Exercise requirements:
Your response should be an exact reproduction of the data below, beginning at the line containing "Column: Table_1.xlsx-Viper_Result-Unnamed_0" and ending with the final line.

==== Data

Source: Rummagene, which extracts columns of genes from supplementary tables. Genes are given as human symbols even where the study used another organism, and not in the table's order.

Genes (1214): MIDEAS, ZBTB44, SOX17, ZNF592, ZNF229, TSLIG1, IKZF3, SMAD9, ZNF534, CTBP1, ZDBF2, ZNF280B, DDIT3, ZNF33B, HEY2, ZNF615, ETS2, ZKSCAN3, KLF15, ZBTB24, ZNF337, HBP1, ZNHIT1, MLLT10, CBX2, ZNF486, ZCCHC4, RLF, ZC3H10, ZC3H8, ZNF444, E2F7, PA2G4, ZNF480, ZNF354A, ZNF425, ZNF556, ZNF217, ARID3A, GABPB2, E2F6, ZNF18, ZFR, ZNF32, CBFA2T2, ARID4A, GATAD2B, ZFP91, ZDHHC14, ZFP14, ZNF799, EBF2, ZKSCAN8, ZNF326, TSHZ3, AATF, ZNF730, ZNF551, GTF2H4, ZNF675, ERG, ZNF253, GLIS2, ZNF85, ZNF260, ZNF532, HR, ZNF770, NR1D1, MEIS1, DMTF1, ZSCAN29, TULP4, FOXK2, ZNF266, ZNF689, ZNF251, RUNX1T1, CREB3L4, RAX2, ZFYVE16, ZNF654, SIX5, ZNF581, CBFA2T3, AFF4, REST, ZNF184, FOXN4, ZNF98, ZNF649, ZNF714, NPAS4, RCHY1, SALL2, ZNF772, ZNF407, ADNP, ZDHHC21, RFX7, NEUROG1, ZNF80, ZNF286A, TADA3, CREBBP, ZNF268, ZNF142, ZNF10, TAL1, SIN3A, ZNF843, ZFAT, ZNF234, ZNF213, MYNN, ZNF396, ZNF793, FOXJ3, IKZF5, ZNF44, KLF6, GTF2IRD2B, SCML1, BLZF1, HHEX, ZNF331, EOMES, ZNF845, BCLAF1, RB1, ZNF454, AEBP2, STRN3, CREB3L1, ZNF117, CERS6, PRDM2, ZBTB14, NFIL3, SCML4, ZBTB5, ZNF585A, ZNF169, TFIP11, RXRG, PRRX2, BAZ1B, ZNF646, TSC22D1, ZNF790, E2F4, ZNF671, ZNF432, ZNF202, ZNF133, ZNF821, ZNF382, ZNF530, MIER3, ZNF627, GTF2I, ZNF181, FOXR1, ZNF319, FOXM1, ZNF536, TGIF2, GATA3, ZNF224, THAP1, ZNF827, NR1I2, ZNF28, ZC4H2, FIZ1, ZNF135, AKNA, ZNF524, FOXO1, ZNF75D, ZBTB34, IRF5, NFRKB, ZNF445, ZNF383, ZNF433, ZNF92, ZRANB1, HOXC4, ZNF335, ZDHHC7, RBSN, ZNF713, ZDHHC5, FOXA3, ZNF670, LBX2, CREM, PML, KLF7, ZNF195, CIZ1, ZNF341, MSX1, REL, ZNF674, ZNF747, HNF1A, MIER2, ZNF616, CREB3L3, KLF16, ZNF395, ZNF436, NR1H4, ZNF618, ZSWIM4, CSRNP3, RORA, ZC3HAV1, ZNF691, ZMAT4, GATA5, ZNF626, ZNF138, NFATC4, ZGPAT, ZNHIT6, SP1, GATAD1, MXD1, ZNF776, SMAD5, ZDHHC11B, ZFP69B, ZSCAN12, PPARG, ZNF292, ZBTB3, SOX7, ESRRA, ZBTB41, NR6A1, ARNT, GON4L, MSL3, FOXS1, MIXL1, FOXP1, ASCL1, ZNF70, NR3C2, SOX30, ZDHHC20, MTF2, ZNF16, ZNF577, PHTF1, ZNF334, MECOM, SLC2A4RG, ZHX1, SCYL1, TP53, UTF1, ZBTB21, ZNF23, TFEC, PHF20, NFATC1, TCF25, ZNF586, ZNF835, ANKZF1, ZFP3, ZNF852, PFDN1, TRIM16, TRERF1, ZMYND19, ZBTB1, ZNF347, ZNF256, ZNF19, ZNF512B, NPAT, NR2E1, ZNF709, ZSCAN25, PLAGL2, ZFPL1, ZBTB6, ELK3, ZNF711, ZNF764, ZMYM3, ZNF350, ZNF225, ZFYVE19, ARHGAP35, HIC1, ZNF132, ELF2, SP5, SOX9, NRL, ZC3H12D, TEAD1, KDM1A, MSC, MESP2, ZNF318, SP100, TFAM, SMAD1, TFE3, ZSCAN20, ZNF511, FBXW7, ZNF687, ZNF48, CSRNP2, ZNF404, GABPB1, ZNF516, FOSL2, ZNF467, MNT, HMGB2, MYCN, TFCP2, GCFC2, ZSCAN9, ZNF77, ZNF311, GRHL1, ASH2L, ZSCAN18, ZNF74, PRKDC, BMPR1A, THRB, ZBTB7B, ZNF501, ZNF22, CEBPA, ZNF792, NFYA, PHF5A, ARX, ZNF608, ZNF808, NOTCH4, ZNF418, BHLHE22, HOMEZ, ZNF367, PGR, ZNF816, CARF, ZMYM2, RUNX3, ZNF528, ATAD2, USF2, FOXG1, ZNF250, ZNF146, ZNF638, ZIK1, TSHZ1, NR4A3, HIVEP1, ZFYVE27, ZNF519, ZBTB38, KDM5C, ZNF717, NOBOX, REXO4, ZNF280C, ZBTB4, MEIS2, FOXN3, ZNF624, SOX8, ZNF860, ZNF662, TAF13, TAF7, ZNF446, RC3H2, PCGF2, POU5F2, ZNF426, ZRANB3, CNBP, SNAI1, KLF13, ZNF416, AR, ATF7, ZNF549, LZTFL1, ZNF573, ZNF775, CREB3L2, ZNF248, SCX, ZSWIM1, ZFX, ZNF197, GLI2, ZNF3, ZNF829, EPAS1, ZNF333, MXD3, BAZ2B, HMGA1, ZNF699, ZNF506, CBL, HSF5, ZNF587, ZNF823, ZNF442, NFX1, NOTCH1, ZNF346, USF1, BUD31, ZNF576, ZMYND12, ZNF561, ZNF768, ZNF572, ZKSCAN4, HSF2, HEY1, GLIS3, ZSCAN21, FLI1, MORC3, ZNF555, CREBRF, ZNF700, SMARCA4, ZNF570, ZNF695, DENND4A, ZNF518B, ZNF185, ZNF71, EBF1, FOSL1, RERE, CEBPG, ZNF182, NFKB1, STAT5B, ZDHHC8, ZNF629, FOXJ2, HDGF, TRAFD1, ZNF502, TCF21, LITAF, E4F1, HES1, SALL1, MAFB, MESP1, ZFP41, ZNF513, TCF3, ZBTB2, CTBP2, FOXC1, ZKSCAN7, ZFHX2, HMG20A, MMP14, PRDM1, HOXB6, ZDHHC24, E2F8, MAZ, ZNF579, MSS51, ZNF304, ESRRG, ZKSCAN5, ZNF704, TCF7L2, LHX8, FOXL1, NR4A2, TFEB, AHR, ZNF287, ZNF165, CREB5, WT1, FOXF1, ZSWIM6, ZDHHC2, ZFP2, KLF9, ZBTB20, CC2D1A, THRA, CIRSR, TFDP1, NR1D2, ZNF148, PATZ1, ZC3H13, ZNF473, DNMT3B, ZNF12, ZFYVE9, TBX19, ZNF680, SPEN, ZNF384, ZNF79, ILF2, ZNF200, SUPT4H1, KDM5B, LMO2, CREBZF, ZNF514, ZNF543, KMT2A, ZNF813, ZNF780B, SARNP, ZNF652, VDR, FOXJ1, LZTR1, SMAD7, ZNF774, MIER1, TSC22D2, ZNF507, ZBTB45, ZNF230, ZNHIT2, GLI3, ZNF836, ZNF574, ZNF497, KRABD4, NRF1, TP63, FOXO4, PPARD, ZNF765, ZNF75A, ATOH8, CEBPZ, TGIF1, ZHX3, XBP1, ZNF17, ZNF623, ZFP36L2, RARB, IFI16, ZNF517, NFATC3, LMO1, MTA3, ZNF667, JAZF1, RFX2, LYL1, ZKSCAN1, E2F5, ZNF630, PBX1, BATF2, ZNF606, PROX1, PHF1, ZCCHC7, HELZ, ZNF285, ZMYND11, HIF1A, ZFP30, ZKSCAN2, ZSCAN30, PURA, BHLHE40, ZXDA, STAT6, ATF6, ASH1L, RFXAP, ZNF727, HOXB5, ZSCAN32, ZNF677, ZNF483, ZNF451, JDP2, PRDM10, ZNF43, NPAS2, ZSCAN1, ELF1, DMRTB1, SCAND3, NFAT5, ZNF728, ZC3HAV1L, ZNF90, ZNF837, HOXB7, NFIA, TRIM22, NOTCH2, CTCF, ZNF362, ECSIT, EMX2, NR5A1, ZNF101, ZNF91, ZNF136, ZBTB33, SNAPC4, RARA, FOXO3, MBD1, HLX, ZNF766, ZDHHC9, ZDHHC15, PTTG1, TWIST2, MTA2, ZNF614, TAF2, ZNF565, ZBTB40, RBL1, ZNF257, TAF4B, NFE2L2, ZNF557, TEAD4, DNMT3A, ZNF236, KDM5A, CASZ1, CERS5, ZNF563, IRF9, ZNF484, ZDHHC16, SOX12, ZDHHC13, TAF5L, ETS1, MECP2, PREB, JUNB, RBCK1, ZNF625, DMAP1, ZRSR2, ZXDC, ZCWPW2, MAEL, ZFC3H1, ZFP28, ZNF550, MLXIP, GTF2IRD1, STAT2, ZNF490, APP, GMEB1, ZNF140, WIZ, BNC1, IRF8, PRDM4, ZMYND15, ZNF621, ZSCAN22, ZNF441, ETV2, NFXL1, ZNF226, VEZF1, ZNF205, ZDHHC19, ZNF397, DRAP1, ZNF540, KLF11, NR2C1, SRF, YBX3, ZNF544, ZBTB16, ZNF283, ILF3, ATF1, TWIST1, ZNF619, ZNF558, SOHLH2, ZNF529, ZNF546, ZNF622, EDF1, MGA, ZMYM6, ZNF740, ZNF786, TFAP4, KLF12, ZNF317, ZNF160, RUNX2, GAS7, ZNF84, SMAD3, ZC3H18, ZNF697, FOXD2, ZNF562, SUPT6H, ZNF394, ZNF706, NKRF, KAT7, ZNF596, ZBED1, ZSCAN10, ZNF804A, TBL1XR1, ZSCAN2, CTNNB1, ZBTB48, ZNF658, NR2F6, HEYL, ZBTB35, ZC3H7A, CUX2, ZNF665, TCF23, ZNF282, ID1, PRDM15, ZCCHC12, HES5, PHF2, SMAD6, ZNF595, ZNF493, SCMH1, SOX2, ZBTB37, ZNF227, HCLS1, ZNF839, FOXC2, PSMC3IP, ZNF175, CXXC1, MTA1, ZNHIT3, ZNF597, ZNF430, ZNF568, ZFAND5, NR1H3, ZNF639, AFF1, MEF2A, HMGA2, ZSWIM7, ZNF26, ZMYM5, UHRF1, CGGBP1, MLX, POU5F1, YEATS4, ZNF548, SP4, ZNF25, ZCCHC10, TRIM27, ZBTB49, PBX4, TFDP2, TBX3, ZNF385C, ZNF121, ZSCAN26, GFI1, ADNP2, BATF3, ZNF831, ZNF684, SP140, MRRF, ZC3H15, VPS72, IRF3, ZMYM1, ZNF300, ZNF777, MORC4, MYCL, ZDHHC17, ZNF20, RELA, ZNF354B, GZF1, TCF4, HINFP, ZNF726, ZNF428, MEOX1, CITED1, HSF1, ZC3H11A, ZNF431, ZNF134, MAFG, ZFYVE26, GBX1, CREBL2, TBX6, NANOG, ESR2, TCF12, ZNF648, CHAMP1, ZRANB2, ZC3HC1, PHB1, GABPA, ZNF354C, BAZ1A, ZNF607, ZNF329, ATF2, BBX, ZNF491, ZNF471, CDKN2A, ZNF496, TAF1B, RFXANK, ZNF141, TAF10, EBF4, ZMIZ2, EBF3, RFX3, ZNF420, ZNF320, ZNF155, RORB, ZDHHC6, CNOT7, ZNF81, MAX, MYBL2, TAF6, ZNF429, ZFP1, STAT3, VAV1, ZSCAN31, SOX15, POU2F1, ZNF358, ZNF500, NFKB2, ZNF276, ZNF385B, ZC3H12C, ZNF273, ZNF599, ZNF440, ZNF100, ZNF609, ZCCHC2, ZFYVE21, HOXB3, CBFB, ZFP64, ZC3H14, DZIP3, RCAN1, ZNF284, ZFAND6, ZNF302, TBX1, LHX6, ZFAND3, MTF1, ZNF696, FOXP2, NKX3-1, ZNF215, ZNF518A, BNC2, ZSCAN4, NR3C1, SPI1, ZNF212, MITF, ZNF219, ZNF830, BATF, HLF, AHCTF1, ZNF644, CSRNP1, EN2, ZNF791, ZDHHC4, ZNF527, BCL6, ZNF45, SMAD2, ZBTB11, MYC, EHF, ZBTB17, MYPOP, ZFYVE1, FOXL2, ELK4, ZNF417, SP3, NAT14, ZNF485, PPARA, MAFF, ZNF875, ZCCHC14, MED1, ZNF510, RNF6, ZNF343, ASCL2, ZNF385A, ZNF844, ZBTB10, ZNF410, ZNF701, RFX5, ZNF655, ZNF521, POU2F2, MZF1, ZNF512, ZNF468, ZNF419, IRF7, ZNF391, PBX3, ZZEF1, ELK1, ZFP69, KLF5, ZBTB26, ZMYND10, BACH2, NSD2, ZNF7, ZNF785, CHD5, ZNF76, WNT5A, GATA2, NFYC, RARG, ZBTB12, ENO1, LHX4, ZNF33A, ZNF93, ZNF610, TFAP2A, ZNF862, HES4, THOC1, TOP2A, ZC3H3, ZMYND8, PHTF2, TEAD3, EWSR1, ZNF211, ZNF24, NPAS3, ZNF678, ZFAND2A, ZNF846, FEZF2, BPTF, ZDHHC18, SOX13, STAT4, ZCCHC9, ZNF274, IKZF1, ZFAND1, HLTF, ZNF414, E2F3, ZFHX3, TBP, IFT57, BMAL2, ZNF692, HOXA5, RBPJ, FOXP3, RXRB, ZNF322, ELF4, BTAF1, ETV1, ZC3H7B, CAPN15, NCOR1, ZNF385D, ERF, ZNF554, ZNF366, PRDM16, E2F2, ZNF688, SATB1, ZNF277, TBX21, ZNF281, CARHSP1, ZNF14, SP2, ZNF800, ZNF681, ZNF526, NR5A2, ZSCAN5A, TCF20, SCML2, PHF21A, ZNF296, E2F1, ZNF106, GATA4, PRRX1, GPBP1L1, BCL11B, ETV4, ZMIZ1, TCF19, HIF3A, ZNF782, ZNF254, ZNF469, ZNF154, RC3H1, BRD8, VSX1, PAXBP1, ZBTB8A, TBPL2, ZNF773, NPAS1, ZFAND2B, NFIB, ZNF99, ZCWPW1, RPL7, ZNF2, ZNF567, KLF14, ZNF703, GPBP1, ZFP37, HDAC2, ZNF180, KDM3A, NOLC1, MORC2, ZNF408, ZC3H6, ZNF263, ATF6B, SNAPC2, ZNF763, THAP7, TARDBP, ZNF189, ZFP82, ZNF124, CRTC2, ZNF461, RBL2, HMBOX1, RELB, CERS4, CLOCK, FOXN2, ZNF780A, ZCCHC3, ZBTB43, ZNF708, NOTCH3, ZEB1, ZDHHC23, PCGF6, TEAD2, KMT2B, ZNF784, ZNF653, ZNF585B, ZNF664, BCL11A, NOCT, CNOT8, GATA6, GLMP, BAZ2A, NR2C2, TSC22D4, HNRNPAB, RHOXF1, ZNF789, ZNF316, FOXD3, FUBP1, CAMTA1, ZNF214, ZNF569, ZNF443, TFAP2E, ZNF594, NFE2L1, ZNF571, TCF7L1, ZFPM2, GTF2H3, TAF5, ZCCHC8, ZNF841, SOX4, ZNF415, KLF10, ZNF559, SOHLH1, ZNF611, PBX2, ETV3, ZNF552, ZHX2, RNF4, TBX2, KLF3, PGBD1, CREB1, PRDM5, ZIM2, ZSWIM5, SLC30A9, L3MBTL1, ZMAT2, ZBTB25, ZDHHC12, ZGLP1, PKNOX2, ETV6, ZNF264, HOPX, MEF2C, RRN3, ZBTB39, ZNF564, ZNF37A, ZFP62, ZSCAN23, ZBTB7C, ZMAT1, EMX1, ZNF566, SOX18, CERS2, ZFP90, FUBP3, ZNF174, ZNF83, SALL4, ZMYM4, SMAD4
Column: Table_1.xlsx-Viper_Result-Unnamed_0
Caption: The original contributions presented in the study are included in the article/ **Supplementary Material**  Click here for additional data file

========

The answer:
Column: Table_1.xlsx-Viper_Result-Unnamed_0
Caption: The original contributions presented in the study are included in the article/ **Supplementary Material**  Click here for additional data file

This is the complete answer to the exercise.